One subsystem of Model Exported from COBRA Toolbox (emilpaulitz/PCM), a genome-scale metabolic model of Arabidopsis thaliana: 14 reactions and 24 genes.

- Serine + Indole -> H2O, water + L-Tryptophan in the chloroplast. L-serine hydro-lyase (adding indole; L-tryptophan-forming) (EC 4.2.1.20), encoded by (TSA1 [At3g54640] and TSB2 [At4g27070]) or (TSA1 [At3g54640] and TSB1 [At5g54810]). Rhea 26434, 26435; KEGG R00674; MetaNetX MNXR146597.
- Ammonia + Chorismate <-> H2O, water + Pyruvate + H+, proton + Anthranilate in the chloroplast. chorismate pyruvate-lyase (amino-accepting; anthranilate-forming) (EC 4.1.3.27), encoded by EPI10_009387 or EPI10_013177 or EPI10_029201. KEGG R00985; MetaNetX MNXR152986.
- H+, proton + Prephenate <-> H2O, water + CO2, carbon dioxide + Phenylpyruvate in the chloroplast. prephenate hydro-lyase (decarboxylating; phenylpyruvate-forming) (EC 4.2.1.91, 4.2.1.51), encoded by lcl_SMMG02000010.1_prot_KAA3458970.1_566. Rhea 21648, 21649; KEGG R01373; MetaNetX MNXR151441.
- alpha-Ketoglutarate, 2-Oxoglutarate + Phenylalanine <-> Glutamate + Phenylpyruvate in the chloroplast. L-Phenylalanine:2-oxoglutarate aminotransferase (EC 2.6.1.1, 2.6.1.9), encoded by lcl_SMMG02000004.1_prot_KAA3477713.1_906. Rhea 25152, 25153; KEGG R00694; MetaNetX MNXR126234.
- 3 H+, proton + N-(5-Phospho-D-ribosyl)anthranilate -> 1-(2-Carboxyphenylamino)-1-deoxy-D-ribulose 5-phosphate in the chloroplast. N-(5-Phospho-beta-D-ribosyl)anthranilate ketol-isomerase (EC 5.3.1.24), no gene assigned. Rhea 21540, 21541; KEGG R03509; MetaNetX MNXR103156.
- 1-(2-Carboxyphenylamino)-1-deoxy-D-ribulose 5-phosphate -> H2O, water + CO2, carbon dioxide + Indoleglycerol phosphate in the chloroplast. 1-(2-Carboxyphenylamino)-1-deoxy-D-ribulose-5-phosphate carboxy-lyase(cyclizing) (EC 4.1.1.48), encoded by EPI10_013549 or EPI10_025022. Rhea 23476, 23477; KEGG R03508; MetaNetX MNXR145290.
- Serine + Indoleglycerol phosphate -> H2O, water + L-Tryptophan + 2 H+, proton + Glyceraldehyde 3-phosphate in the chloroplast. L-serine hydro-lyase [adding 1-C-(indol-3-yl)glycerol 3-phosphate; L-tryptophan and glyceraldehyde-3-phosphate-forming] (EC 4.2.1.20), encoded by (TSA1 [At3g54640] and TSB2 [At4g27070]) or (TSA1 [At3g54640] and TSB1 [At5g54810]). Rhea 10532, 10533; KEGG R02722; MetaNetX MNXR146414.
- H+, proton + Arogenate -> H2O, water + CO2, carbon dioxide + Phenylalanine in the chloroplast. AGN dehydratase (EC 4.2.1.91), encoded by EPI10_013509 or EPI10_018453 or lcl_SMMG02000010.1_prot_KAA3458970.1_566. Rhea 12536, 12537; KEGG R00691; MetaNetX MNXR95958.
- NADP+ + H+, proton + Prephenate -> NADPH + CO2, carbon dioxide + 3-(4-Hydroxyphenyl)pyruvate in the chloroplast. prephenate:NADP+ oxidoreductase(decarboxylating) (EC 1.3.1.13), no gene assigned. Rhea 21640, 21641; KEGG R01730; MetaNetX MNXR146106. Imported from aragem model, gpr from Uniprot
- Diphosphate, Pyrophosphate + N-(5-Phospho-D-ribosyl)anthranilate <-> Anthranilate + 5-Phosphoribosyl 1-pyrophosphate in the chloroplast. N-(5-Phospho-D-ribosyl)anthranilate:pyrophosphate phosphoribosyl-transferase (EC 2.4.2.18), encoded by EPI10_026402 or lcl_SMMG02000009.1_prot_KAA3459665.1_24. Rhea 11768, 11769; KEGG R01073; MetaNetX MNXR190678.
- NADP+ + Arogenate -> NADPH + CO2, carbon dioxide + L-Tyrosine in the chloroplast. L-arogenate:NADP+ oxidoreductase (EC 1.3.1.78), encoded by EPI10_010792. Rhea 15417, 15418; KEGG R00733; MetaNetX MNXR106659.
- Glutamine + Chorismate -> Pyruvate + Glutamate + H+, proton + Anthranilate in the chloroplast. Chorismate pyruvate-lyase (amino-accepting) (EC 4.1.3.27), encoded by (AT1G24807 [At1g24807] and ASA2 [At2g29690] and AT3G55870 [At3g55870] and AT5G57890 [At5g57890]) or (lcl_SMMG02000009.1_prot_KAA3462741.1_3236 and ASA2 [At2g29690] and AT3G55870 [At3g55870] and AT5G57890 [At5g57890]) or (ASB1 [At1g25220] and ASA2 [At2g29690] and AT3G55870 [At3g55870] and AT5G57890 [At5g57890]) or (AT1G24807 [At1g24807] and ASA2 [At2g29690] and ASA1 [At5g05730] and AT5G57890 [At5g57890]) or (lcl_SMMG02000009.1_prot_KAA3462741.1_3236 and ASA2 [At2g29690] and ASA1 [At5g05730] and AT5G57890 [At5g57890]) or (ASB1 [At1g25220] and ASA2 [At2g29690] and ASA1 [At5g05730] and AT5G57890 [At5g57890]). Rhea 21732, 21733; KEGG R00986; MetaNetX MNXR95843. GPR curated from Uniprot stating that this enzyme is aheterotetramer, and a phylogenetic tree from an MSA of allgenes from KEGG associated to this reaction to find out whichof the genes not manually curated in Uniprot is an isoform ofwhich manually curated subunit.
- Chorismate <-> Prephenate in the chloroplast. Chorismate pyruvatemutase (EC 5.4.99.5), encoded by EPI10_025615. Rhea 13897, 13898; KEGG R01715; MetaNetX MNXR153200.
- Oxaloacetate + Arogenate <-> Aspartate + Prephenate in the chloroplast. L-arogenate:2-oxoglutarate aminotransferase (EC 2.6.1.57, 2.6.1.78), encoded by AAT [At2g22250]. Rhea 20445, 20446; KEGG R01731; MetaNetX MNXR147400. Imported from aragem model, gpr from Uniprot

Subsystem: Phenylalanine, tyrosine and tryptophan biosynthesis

-*-

- REQUIREMENT: Whatever appears in the listing should be copied exactly and completely.

- YOUR SOLUTION:
One subsystem of Model Exported from COBRA Toolbox (emilpaulitz/PCM), a genome-scale metabolic model of Arabidopsis thaliana: 14 reactions and 24 genes.

- Serine + Indole -> H2O, water + L-Tryptophan in the chloroplast. L-serine hydro-lyase (adding indole; L-tryptophan-forming) (EC 4.2.1.20), encoded by (TSA1 [At3g54640] and TSB2 [At4g27070]) or (TSA1 [At3g54640] and TSB1 [At5g54810]). Rhea 26434, 26435; KEGG R00674; MetaNetX MNXR146597.
- Ammonia + Chorismate <-> H2O, water + Pyruvate + H+, proton + Anthranilate in the chloroplast. chorismate pyruvate-lyase (amino-accepting; anthranilate-forming) (EC 4.1.3.27), encoded by EPI10_009387 or EPI10_013177 or EPI10_029201. KEGG R00985; MetaNetX MNXR152986.
- H+, proton + Prephenate <-> H2O, water + CO2, carbon dioxide + Phenylpyruvate in the chloroplast. prephenate hydro-lyase (decarboxylating; phenylpyruvate-forming) (EC 4.2.1.91, 4.2.1.51), encoded by lcl_SMMG02000010.1_prot_KAA3458970.1_566. Rhea 21648, 21649; KEGG R01373; MetaNetX MNXR151441.
- alpha-Ketoglutarate, 2-Oxoglutarate + Phenylalanine <-> Glutamate + Phenylpyruvate in the chloroplast. L-Phenylalanine:2-oxoglutarate aminotransferase (EC 2.6.1.1, 2.6.1.9), encoded by lcl_SMMG02000004.1_prot_KAA3477713.1_906. Rhea 25152, 25153; KEGG R00694; MetaNetX MNXR126234.
- 3 H+, proton + N-(5-Phospho-D-ribosyl)anthranilate -> 1-(2-Carboxyphenylamino)-1-deoxy-D-ribulose 5-phosphate in the chloroplast. N-(5-Phospho-beta-D-ribosyl)anthranilate ketol-isomerase (EC 5.3.1.24), no gene assigned. Rhea 21540, 21541; KEGG R03509; MetaNetX MNXR103156.
- 1-(2-Carboxyphenylamino)-1-deoxy-D-ribulose 5-phosphate -> H2O, water + CO2, carbon dioxide + Indoleglycerol phosphate in the chloroplast. 1-(2-Carboxyphenylamino)-1-deoxy-D-ribulose-5-phosphate carboxy-lyase(cyclizing) (EC 4.1.1.48), encoded by EPI10_013549 or EPI10_025022. Rhea 23476, 23477; KEGG R03508; MetaNetX MNXR145290.
- Serine + Indoleglycerol phosphate -> H2O, water + L-Tryptophan + 2 H+, proton + Glyceraldehyde 3-phosphate in the chloroplast. L-serine hydro-lyase [adding 1-C-(indol-3-yl)glycerol 3-phosphate; L-tryptophan and glyceraldehyde-3-phosphate-forming] (EC 4.2.1.20), encoded by (TSA1 [At3g54640] and TSB2 [At4g27070]) or (TSA1 [At3g54640] and TSB1 [At5g54810]). Rhea 10532, 10533; KEGG R02722; MetaNetX MNXR146414.
- H+, proton + Arogenate -> H2O, water + CO2, carbon dioxide + Phenylalanine in the chloroplast. AGN dehydratase (EC 4.2.1.91), encoded by EPI10_013509 or EPI10_018453 or lcl_SMMG02000010.1_prot_KAA3458970.1_566. Rhea 12536, 12537; KEGG R00691; MetaNetX MNXR95958.
- NADP+ + H+, proton + Prephenate -> NADPH + CO2, carbon dioxide + 3-(4-Hydroxyphenyl)pyruvate in the chloroplast. prephenate:NADP+ oxidoreductase(decarboxylating) (EC 1.3.1.13), no gene assigned. Rhea 21640, 21641; KEGG R01730; MetaNetX MNXR146106. Imported from aragem model, gpr from Uniprot
- Diphosphate, Pyrophosphate + N-(5-Phospho-D-ribosyl)anthranilate <-> Anthranilate + 5-Phosphoribosyl 1-pyrophosphate in the chloroplast. N-(5-Phospho-D-ribosyl)anthranilate:pyrophosphate phosphoribosyl-transferase (EC 2.4.2.18), encoded by EPI10_026402 or lcl_SMMG02000009.1_prot_KAA3459665.1_24. Rhea 11768, 11769; KEGG R01073; MetaNetX MNXR190678.
- NADP+ + Arogenate -> NADPH + CO2, carbon dioxide + L-Tyrosine in the chloroplast. L-arogenate:NADP+ oxidoreductase (EC 1.3.1.78), encoded by EPI10_010792. Rhea 15417, 15418; KEGG R00733; MetaNetX MNXR106659.
- Glutamine + Chorismate -> Pyruvate + Glutamate + H+, proton + Anthranilate in the chloroplast. Chorismate pyruvate-lyase (amino-accepting) (EC 4.1.3.27), encoded by (AT1G24807 [At1g24807] and ASA2 [At2g29690] and AT3G55870 [At3g55870] and AT5G57890 [At5g57890]) or (lcl_SMMG02000009.1_prot_KAA3462741.1_3236 and ASA2 [At2g29690] and AT3G55870 [At3g55870] and AT5G57890 [At5g57890]) or (ASB1 [At1g25220] and ASA2 [At2g29690] and AT3G55870 [At3g55870] and AT5G57890 [At5g57890]) or (AT1G24807 [At1g24807] and ASA2 [At2g29690] and ASA1 [At5g05730] and AT5G57890 [At5g57890]) or (lcl_SMMG02000009.1_prot_KAA3462741.1_3236 and ASA2 [At2g29690] and ASA1 [At5g05730] and AT5G57890 [At5g57890]) or (ASB1 [At1g25220] and ASA2 [At2g29690] and ASA1 [At5g05730] and AT5G57890 [At5g57890]). Rhea 21732, 21733; KEGG R00986; MetaNetX MNXR95843. GPR curated from Uniprot stating that this enzyme is aheterotetramer, and a phylogenetic tree from an MSA of allgenes from KEGG associated to this reaction to find out whichof the genes not manually curated in Uniprot is an isoform ofwhich manually curated subunit.
- Chorismate <-> Prephenate in the chloroplast. Chorismate pyruvatemutase (EC 5.4.99.5), encoded by EPI10_025615. Rhea 13897, 13898; KEGG R01715; MetaNetX MNXR153200.
- Oxaloacetate + Arogenate <-> Aspartate + Prephenate in the chloroplast. L-arogenate:2-oxoglutarate aminotransferase (EC 2.6.1.57, 2.6.1.78), encoded by AAT [At2g22250]. Rhea 20445, 20446; KEGG R01731; MetaNetX MNXR147400. Imported from aragem model, gpr from Uniprot

Subsystem: Phenylalanine, tyrosine and tryptophan biosynthesis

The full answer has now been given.